One subsystem of m9-EX_fru_e:10.0Context_Model (extrevaro/e-merlin), a genome-scale metabolic model of Escherichia coli str. K-12 substr. MG1655: 10 reactions and 12 genes.
The model file names no subsystems; reactions are grouped by the subsystem or pathway that their identifiers have in BiGG, VMH, KEGG or MetaCyc.

reaction | equation | compartment | EC | gene rule | PMID
S-adenosylhomocysteine nucleosidase | S-Adenosyl-L-homocysteine + H2O -> Adenine + S-Ribosyl-L-homocysteine | cytosol | 3.2.2.9 | mtn [b0159] | -
S-ribosylhomocysteine cleavage enzyme | S-Ribosyl-L-homocysteine -> 4,5-dihydroxy-2,3-pentanedione + L-Homocysteine | cytosol | 4.4.1.21 | luxS [b2687] | -
4,5-dihydroxy-2,3-pentanedione cyclization (spontaneous) | 4,5-dihydroxy-2,3-pentanedione -> (2R,4S)-2-methyl-2,4-dihydroxydihydrofuran-3-one | cytosol | - | spontaneous | -
(2R,4S)-2-methyl-2,3,3,4-tetrahydroxytetrahydrofuran synthesis (spontaneous) | H2O + (2R,4S)-2-methyl-2,4-dihydroxydihydrofuran-3-one -> (2R,4S)-2-methyl-2,3,3,4-tetrahydroxytetrahydrofuran | cytosol | - | spontaneous | -
Methionine synthase | 5-Methyltetrahydrofolate + L-Homocysteine -> H+ + L-Methionine + 5,6,7,8-Tetrahydrofolate | cytosol | 2.1.1.13 | metE [b3829] or metH [b4019] | -
Methionine adenosyltransferase | ATP C10H12N5O13P3 + H2O + L-Methionine -> S-Adenosyl-L-methionine + Phosphate + Diphosphate | cytosol | 2.5.1.6 | metK [b2942] | -
Homoserine O-succinyltransferase | L-Homoserine + Succinyl-CoA -> Coenzyme A + O-Succinyl-L-homoserine | cytosol | 2.3.1.46 | metA [b4013] | -
O-succinylhomoserine lyase (L-cysteine) | L-Cysteine + O-Succinyl-L-homoserine -> L-Cystathionine + H+ + Succinate | cytosol | 2.5.1.48 | metB [b3939] | -
Cystathionine b-lyase | L-Cystathionine + H2O -> L-Homocysteine + Ammonium + Pyruvate | cytosol | 4.4.1.8 | malY [b1622] or metC [b3008] | -
L-methionine-R-sulfoxide reductase | L-methionine-R-sulfoxide + Reduced thioredoxin -> H2O + L-Methionine + Oxidized thioredoxin | cytosol | 1.8.4.14 | (msrB [b1778] and trxC [b2582]) or (msrB [b1778] and trxA [b3781]) | -

Subsystem: Methionine Metabolism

_WHAT THIS TASK INVOLVES_
Each entry above should be retyped exactly, with nothing missed.

_EXERCISE OUTPUT_
One subsystem of m9-EX_fru_e:10.0Context_Model (extrevaro/e-merlin), a genome-scale metabolic model of Escherichia coli str. K-12 substr. MG1655: 10 reactions and 12 genes.
The model file names no subsystems; reactions are grouped by the subsystem or pathway that their identifiers have in BiGG, VMH, KEGG or MetaCyc.

reaction | equation | compartment | EC | gene rule | PMID
S-adenosylhomocysteine nucleosidase | S-Adenosyl-L-homocysteine + H2O -> Adenine + S-Ribosyl-L-homocysteine | cytosol | 3.2.2.9 | mtn [b0159] | -
S-ribosylhomocysteine cleavage enzyme | S-Ribosyl-L-homocysteine -> 4,5-dihydroxy-2,3-pentanedione + L-Homocysteine | cytosol | 4.4.1.21 | luxS [b2687] | -
4,5-dihydroxy-2,3-pentanedione cyclization (spontaneous) | 4,5-dihydroxy-2,3-pentanedione -> (2R,4S)-2-methyl-2,4-dihydroxydihydrofuran-3-one | cytosol | - | spontaneous | -
(2R,4S)-2-methyl-2,3,3,4-tetrahydroxytetrahydrofuran synthesis (spontaneous) | H2O + (2R,4S)-2-methyl-2,4-dihydroxydihydrofuran-3-one -> (2R,4S)-2-methyl-2,3,3,4-tetrahydroxytetrahydrofuran | cytosol | - | spontaneous | -
Methionine synthase | 5-Methyltetrahydrofolate + L-Homocysteine -> H+ + L-Methionine + 5,6,7,8-Tetrahydrofolate | cytosol | 2.1.1.13 | metE [b3829] or metH [b4019] | -
Methionine adenosyltransferase | ATP C10H12N5O13P3 + H2O + L-Methionine -> S-Adenosyl-L-methionine + Phosphate + Diphosphate | cytosol | 2.5.1.6 | metK [b2942] | -
Homoserine O-succinyltransferase | L-Homoserine + Succinyl-CoA -> Coenzyme A + O-Succinyl-L-homoserine | cytosol | 2.3.1.46 | metA [b4013] | -
O-succinylhomoserine lyase (L-cysteine) | L-Cysteine + O-Succinyl-L-homoserine -> L-Cystathionine + H+ + Succinate | cytosol | 2.5.1.48 | metB [b3939] | -
Cystathionine b-lyase | L-Cystathionine + H2O -> L-Homocysteine + Ammonium + Pyruvate | cytosol | 4.4.1.8 | malY [b1622] or metC [b3008] | -
L-methionine-R-sulfoxide reductase | L-methionine-R-sulfoxide + Reduced thioredoxin -> H2O + L-Methionine + Oxidized thioredoxin | cytosol | 1.8.4.14 | (msrB [b1778] and trxC [b2582]) or (msrB [b1778] and trxA [b3781]) | -

Subsystem: Methionine Metabolism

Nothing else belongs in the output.